=== What the task requires ===
Copy, exactly and without additions, every line in the records below from the one holding "ENSG00000235102 ENSG00000235151 ENSG00000235159" through the one holding "ENSG00000237436 ENSG00000237753 ENSG00000237854", both ends included.

=== Records shown ===
Neurl3, Gnl3l, Rab43, Gnb5, Plekhg3, Ppp1r21, Acad8, Psmc3ip, Hps4, Slc46a1, Golt1b, Jmy, Nmi, Tbc1d2b, Kif23, Tnfrsf23, Gm16675, 0610031O16Rik, Serf2, Nkiras2, Dntt, Mllt3, Hmga1b, Rcbtb1, Sec14l1,
Ocrl, Tnfrsf12a, Nrdc, Frrs1, Esam, Crlf3, Gm4278, Poglut3, Grk5, Mob3c, Plin3, Tomm70a, Zfp169, Dpf1, Mir3109, Papolg, Gadd45a, Mrgpra9, Treml1, Zscan26, Anxa6, Enkur, Psma4, Rasal1, Usp9x,
Pcyt1b, Apex2, Cyp4f41-ps, Nt5c1a, Btnl10, Rybp, Pptc7, Cd320, Khdc4, Gm6416, Zfp229, Mir22hg, LOC666331, Gm20337, Hic2, Map3k3, Mob1a, Tst, Glrx, Gba2, Sumo2, Cgn, Rps26, Spmap2, Rfx7,
Ubc, Dynlt1a, Rab11fip1, Ift20, Txndc9, Mad2l1bp, Usp14, Zfp942, Wdr24, Senp5, Susd6, Slc22a4, Serp2, Samd8, Svbp, Il7, Zfp282, Gm9895, Slc31a2, Zdhhc23, Prokr1, Spata3, Fut7, Cd226, Tet2,
Nol4l, Tbc1d24, Maged1, Spink10, Pld4, Tbc1d5, Tspyl3, Skil, Cpt1c, Or51b6, Eno1, Spin4, Sgip1, AI747448, 4930444M15Rik, Cdc37l1, Hars1, 3300005D01Rik, Pkd1l2, Ticam1, Mir1967, Hnrnpll, Tbc1d22b, Kcne3, Klhdc3,
Tcf23, Ltk, Faah, H2-K1, Zfp275, Slc38a5, Rrp9, 9330117O12Rik, Dvl2, Lamtor2, Msh5, Icam2, Celf6, Puf60, Fnip1, Rmdn3, 5730460C07Rik, Msantd1, Tmem243, Slfn9, Mirt1, Cyb5d1, Rab8b, Blvrb, Pacsin3,
Gpr174, Prrg1, Mogat2, Nadk2, Dstyk, Il1bos, Irgq, Cenpa, Fbxo38, Trpt1, BC065397, Aff3, Ppard, Mrgpre, Nsmaf, Gtpbp8, 4930552P12Rik, C4bp-ps1, Cyp21a1, Lpcat2, Lst1, Morf4l2, Psme4, Or7d12-ps1, Prkca,
Psmb11, Rhbdf1, Gm15880, Ccnd3, Rps6ka2, Stag1, Neurl1b, Ier3, Hapln3, Mfsd12, Prkd3, Abi1, 1700066M21Rik, Zscan10, Ccdc63, Pcdh19, Cnot6l, Rrp36, Acvr2a, Comtd1, Edem3, Gm10433, 4930563E18Rik, Cat, Slc17a4,
Snora64, Tm2d2, Mmgt2, Clcn3, Stoml3, Myo1f, Klhdc8b, Heca, Hdc, Actl11, 1700125G22Rik, Csf2rb2, Nhlrc4, Tmem131, Gm5901, A3galt2, Mrps23, F2r, Clns1a, Btbd2, Rbm41, Cnot1, 2510039O18Rik, Mir22, Abca2, Trmt13,
Dynll1, Gm6607, Tfe3, Ak8, Acbd3, Calm2, Bicdl2, 4930417O22Rik, 1700052I22Rik, Vcpkmt, Bmpr1a, Pf4, Slc5a10, Ntmt1, Abtb2, Arid1b, Eeig1, Ndel1, Rmp24, Crisp1, Mturn, Zfp758, Elof1, Myo5a, H1f8,
Efhb, Ehd3, Dcun1d5, Tiparp, Pus10, Il1b, Caap1, Farsa, Lgals3bp, Bcam, 1700064M15Rik, Slc43a2, 4933405E24Rik, Zfp106, Flywch1, Zbtb9, Ppp2ca, 6530411M01Rik, Ubl3, Cd74, 2810025M15Rik, Or14j1, Fabp1, Fes, Dusp5,
Adgre4, Tbc1d8, Hdac6, 5730403I07Rik, Nin, 4931414P19Rik, Xrn2, Pik3cb, Clrn3, Txnrd2, Ssh2, Scd4, Kmo, Gm4013, Pigv, Zfp850, Dmwd, Mbnl2, Cyp4f16, Lefty1, A330032B11Rik, Znrf3, Nudt22, Pbld2, Cenps,
Gemin8, Armc7, Lta, Usp12, Nrxn2, Miso1, Rnpep, Gpx2, B130006D01Rik, Slc39a9, A930019D19Rik, Arhgdib, Ezr, Cib1, Pank3, Zfp959, Acat3, Gm13547, Eaf1, Tmem126a, Plekho1, Kctd5, 1700001D01Rik, Lmo4, Wincr1,
Tmem247, Slc26a11, Gm7367, Nt5c3, Klhl38, Mir30a, Kif11, Mir221, Taf13, Gja6, L1cam, Mpzl2, A930024E05Rik, Padi2, Sh3glb1, Ptprcap, Mir7-1, Zfp839, Mtmr1, Snai2, Tmem106a, Hmbox1, Lhfpl5, Caskin2, Hadh,
Lrrc2, Plaat5, Cep350, Cep43, Trim12c, Pfkfb1, Grap2, Allc, Slc30a10, Cd59a, Zfp13, Tubgcp4, Ergic1, Ccr10, Zfp385a, Fyttd1, Fance, Mkks, Gm16576, Zbtb12, Fgf2, Tsen34, Tbk1, Adamts10, Hbb-y,
Pgap6, Eif5b, Slx4ip, Dhx16, Art4, Nop53, Cdc42se2, AY074887, Elovl5, Sgf29, Cnr2, Cpne3, Pml, Anxa7, Anxa2, Numa1, Tgm1, Phkb, Ythdf3, Il6, Appl1, Heatr5b, Cited4, Ptk2, Styxl1,
1700122O11Rik, F2, Oma1, Casp12, Tpm4, Adcy6, Reps2, Tasl, 1700030A11Rik, Smco2, B3gnt6, Usf3, Slc37a1, Rab34, Clec4e, Tmem88, Eml3, Pip5k1c, Prdm9, Ddb2, Scpep1, Ube2b, Gabbr1, Nfam1, Uhmk1,
ENSG00000227589 ENSG00000227702 ENSG00000227775 ENSG00000227790 ENSG00000227799 ENSG00000227946 ENSG00000228043 ENSG00000228169 ENSG00000228175 ENSG00000228201 ENSG00000228265 ENSG00000228274 ENSG00000228283 ENSG00000228293 ENSG00000228322 ENSG00000228323 ENSG00000228327 ENSG00000228350 ENSG00000228393 ENSG00000228432 ENSG00000228616 ENSG00000228624 ENSG00000228750 ENSG00000228782 ENSG00000228917
ENSG00000229204 ENSG00000229291 ENSG00000229388 ENSG00000229539 ENSG00000229582 ENSG00000229647 ENSG00000229652 ENSG00000229715 ENSG00000229766 ENSG00000229862 ENSG00000229931 ENSG00000229947 ENSG00000229970 ENSG00000230021 ENSG00000230084 ENSG00000230091 ENSG00000230104 ENSG00000230157 ENSG00000230185 ENSG00000230337 ENSG00000230385 ENSG00000230415 ENSG00000230482 ENSG00000230530 ENSG00000230555
ENSG00000230641 ENSG00000230658 ENSG00000230695 ENSG00000230866 ENSG00000230910 ENSG00000230955 ENSG00000231154 ENSG00000231170 ENSG00000231188 ENSG00000231294 ENSG00000231304 ENSG00000231471 ENSG00000231648 ENSG00000231711 ENSG00000231770 ENSG00000231793 ENSG00000231808 ENSG00000231840 ENSG00000231856 ENSG00000231909 ENSG00000231991 ENSG00000232063 ENSG00000232065 ENSG00000232098 ENSG00000232104
ENSG00000232202 ENSG00000232480 ENSG00000232504 ENSG00000232909 ENSG00000232912 ENSG00000233058 ENSG00000233203 ENSG00000233246 ENSG00000233509 ENSG00000233723 ENSG00000233806 ENSG00000233825 ENSG00000233858 ENSG00000233871 ENSG00000233937 ENSG00000234233 ENSG00000234494 ENSG00000234509 ENSG00000234571 ENSG00000234688 ENSG00000234695 ENSG00000234784 ENSG00000235013 ENSG00000235021 ENSG00000235058
ENSG00000235102 ENSG00000235151 ENSG00000235159 ENSG00000235354 ENSG00000235408 ENSG00000235790 ENSG00000235910 ENSG00000235911 ENSG00000235944 ENSG00000236021 ENSG00000236056 ENSG00000236153 ENSG00000236200 ENSG00000236269 ENSG00000236514 ENSG00000236519 ENSG00000236542 ENSG00000236677 ENSG00000236869 ENSG00000236936 ENSG00000237004 ENSG00000237021 ENSG00000237054 ENSG00000237193 ENSG00000237276
ENSG00000237436 ENSG00000237753 ENSG00000237854 ENSG00000237879 ENSG00000237945 ENSG00000237980 ENSG00000238045 ENSG00000238132 ENSG00000238164 ENSG00000238166 ENSG00000238279 ENSG00000238287 ENSG00000238290 ENSG00000238344 ENSG00000239445 ENSG00000239523 ENSG00000239828 ENSG00000239899 ENSG00000239969 ENSG00000239985 ENSG00000240050 ENSG00000240429 ENSG00000240790 ENSG00000240875 ENSG00000241754
ENSG00000242073 ENSG00000242242 ENSG00000242337 ENSG00000243243 ENSG00000243479 ENSG00000244036 ENSG00000244239 ENSG00000244265 ENSG00000244286 ENSG00000244513 ENSG00000244573 ENSG00000244619 ENSG00000244627 ENSG00000244879 ENSG00000245281 ENSG00000245322 ENSG00000245526 ENSG00000245552 ENSG00000245694 ENSG00000245750 ENSG00000245904 ENSG00000245910 ENSG00000245958 ENSG00000246250 ENSG00000246263
ENSG00000246323 ENSG00000246560 ENSG00000246889 ENSG00000246982 ENSG00000247324 ENSG00000247699 ENSG00000247735 ENSG00000248101 ENSG00000248121 ENSG00000248334 ENSG00000248668 ENSG00000248821 ENSG00000248925 ENSG00000248993 ENSG00000248996 ENSG00000249069 ENSG00000249141 ENSG00000249216 ENSG00000249237 ENSG00000249494 ENSG00000249572 ENSG00000249673 ENSG00000249679 ENSG00000249738 ENSG00000249740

=== Your response ===
ENSG00000235102 ENSG00000235151 ENSG00000235159 ENSG00000235354 ENSG00000235408 ENSG00000235790 ENSG00000235910 ENSG00000235911 ENSG00000235944 ENSG00000236021 ENSG00000236056 ENSG00000236153 ENSG00000236200 ENSG00000236269 ENSG00000236514 ENSG00000236519 ENSG00000236542 ENSG00000236677 ENSG00000236869 ENSG00000236936 ENSG00000237004 ENSG00000237021 ENSG00000237054 ENSG00000237193 ENSG00000237276
ENSG00000237436 ENSG00000237753 ENSG00000237854 ENSG00000237879 ENSG00000237945 ENSG00000237980 ENSG00000238045 ENSG00000238132 ENSG00000238164 ENSG00000238166 ENSG00000238279 ENSG00000238287 ENSG00000238290 ENSG00000238344 ENSG00000239445 ENSG00000239523 ENSG00000239828 ENSG00000239899 ENSG00000239969 ENSG00000239985 ENSG00000240050 ENSG00000240429 ENSG00000240790 ENSG00000240875 ENSG00000241754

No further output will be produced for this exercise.